====== Material for this task

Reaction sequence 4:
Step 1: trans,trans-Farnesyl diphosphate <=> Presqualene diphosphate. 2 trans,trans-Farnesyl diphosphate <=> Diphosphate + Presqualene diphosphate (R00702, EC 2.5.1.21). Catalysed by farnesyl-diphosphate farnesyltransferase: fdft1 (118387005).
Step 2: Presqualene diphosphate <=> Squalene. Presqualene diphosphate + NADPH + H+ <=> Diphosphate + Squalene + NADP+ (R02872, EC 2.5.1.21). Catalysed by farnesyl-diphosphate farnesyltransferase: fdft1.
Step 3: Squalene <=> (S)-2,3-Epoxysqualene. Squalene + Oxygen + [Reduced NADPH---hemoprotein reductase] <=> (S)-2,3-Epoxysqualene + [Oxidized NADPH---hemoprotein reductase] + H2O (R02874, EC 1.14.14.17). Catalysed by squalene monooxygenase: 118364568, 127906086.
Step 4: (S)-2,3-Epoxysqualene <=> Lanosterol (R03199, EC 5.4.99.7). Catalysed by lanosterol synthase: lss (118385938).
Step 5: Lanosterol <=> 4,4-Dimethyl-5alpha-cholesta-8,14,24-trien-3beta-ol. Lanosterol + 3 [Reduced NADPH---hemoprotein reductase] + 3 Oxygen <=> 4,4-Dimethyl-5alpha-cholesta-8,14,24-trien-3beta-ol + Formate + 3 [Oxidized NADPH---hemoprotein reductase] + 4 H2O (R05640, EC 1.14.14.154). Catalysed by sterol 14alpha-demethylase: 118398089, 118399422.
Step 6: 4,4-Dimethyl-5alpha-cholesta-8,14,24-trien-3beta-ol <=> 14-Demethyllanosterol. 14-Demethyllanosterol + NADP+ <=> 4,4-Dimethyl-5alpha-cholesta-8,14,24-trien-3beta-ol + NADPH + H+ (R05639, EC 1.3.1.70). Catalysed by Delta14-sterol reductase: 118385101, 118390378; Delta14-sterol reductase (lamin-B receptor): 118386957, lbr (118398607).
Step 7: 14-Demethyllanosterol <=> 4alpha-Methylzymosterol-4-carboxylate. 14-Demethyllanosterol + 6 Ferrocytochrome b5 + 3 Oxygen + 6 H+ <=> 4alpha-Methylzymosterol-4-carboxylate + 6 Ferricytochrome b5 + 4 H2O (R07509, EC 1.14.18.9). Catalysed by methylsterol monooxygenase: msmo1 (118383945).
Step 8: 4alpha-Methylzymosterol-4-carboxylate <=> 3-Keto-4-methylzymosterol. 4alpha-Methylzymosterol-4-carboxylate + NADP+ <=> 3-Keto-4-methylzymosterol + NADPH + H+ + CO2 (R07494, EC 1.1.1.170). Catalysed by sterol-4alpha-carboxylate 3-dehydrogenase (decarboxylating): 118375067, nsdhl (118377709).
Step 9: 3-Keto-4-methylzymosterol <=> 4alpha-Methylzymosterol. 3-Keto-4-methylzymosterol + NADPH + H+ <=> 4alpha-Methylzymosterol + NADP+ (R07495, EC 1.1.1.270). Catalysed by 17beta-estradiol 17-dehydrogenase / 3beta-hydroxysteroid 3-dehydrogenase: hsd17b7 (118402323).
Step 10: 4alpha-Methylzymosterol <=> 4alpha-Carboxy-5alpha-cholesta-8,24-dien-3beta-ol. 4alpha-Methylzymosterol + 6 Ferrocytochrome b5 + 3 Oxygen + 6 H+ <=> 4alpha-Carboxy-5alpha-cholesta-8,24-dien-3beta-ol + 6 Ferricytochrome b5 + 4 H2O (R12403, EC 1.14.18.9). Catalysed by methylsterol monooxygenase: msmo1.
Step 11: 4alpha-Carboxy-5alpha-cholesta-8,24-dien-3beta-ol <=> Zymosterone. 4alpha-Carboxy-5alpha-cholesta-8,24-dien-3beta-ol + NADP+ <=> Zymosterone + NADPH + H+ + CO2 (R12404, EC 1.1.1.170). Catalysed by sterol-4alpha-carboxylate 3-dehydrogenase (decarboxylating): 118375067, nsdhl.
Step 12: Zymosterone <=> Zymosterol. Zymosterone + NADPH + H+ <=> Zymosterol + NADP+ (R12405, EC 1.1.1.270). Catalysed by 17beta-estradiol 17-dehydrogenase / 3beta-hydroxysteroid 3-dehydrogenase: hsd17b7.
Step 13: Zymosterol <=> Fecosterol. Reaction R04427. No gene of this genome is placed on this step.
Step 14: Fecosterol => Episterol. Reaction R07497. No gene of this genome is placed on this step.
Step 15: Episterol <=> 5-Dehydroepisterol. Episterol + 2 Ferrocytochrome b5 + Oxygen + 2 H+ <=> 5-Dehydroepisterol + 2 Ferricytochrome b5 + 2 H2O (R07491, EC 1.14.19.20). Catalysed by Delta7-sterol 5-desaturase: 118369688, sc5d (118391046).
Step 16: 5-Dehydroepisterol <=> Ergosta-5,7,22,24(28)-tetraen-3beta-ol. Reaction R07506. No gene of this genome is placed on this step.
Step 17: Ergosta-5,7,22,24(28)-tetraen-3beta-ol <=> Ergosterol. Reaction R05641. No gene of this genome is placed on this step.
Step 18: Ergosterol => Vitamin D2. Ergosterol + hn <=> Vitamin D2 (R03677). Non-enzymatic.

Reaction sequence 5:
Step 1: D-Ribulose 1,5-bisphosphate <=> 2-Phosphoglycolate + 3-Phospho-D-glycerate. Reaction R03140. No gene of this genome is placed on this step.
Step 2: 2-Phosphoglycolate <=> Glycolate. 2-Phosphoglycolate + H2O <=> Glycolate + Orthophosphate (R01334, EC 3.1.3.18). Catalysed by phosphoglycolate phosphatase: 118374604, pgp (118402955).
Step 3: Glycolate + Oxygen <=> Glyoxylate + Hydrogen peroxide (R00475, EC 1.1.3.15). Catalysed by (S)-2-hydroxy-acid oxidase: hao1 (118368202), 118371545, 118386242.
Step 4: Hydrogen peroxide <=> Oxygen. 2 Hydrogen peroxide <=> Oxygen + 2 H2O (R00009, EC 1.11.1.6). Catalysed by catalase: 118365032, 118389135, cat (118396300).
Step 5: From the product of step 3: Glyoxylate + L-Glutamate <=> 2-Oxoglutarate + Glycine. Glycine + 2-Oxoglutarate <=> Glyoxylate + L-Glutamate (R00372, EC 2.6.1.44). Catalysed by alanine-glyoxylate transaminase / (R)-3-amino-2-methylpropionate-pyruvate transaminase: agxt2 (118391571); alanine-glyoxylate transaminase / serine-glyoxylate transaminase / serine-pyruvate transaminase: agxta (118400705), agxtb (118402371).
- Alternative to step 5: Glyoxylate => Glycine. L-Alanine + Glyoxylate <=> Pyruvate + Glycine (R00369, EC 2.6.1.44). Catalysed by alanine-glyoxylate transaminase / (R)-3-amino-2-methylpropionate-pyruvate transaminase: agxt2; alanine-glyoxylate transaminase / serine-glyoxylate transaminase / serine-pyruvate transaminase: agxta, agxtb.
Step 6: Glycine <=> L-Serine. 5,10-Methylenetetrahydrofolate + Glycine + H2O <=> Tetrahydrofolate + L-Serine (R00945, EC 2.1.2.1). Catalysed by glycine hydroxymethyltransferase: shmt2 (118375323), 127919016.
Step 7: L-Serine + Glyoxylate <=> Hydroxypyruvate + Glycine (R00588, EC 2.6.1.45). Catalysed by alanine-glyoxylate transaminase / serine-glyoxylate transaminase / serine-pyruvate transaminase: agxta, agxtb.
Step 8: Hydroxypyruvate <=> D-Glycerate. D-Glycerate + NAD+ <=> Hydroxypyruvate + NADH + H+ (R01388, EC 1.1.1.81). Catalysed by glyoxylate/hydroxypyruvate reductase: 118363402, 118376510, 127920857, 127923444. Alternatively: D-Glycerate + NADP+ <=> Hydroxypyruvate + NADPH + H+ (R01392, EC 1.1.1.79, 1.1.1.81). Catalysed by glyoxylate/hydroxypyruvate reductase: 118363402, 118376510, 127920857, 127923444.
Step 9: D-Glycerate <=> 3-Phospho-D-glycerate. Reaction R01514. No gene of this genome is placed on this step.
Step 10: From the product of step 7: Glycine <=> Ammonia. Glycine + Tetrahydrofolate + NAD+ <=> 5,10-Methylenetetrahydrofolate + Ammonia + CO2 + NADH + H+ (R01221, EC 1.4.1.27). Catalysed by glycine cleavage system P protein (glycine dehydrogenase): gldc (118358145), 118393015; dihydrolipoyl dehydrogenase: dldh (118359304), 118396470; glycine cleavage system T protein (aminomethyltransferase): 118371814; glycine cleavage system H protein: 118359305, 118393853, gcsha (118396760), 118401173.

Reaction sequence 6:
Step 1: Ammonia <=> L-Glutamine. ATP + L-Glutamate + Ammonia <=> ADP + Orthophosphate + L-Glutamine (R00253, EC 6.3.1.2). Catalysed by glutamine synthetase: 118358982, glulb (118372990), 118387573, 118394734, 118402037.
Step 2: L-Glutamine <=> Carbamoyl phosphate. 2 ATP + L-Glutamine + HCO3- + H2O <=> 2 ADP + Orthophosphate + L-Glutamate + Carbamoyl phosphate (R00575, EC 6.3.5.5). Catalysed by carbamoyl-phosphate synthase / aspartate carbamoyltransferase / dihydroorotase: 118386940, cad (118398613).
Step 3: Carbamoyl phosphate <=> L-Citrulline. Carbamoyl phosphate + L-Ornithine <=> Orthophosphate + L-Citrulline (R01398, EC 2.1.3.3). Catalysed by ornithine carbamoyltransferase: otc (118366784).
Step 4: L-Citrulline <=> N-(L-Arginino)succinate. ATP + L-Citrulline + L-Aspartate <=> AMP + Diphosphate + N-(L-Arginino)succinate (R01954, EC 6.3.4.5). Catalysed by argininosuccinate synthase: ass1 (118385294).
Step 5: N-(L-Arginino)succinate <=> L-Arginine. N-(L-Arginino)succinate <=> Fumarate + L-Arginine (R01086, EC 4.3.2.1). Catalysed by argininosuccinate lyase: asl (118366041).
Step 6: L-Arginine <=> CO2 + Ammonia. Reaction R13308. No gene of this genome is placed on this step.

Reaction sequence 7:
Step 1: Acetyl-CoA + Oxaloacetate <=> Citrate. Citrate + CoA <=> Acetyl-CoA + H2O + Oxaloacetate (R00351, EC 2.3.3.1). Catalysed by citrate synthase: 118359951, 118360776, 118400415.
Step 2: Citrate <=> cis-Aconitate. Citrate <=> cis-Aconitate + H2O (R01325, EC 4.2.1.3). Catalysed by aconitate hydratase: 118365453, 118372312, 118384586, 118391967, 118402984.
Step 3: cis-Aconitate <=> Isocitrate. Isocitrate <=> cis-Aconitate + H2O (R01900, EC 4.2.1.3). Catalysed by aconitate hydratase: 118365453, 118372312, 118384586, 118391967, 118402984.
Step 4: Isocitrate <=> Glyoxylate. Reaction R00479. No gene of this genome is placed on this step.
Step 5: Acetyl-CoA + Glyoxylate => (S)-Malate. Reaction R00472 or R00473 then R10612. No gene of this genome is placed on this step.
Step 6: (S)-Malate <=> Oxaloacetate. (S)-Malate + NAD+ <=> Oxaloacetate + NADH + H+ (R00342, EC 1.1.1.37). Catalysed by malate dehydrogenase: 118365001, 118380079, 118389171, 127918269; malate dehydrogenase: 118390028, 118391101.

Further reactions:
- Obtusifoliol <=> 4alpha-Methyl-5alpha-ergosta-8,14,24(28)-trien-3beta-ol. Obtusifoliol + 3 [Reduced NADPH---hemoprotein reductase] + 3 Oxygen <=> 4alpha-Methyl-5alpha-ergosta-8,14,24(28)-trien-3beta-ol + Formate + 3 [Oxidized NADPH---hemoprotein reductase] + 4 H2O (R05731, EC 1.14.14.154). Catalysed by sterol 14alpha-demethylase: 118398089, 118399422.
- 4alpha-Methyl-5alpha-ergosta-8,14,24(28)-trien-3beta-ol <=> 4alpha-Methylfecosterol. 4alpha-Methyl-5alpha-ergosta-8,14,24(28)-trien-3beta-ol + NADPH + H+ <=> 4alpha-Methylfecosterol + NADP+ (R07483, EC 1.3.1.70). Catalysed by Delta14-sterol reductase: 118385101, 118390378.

============

### Requirement
Write out, please, only the lines from the one with "Step 3: cis-Aconitate" through the last line above, both included and unchanged.

### Solution for this task
Step 3: cis-Aconitate <=> Isocitrate. Isocitrate <=> cis-Aconitate + H2O (R01900, EC 4.2.1.3). Catalysed by aconitate hydratase: 118365453, 118372312, 118384586, 118391967, 118402984.
Step 4: Isocitrate <=> Glyoxylate. Reaction R00479. No gene of this genome is placed on this step.
Step 5: Acetyl-CoA + Glyoxylate => (S)-Malate. Reaction R00472 or R00473 then R10612. No gene of this genome is placed on this step.
Step 6: (S)-Malate <=> Oxaloacetate. (S)-Malate + NAD+ <=> Oxaloacetate + NADH + H+ (R00342, EC 1.1.1.37). Catalysed by malate dehydrogenase: 118365001, 118380079, 118389171, 127918269; malate dehydrogenase: 118390028, 118391101.

Further reactions:
- Obtusifoliol <=> 4alpha-Methyl-5alpha-ergosta-8,14,24(28)-trien-3beta-ol. Obtusifoliol + 3 [Reduced NADPH---hemoprotein reductase] + 3 Oxygen <=> 4alpha-Methyl-5alpha-ergosta-8,14,24(28)-trien-3beta-ol + Formate + 3 [Oxidized NADPH---hemoprotein reductase] + 4 H2O (R05731, EC 1.14.14.154). Catalysed by sterol 14alpha-demethylase: 118398089, 118399422.
- 4alpha-Methyl-5alpha-ergosta-8,14,24(28)-trien-3beta-ol <=> 4alpha-Methylfecosterol. 4alpha-Methyl-5alpha-ergosta-8,14,24(28)-trien-3beta-ol + NADPH + H+ <=> 4alpha-Methylfecosterol + NADP+ (R07483, EC 1.3.1.70). Catalysed by Delta14-sterol reductase: 118385101, 118390378.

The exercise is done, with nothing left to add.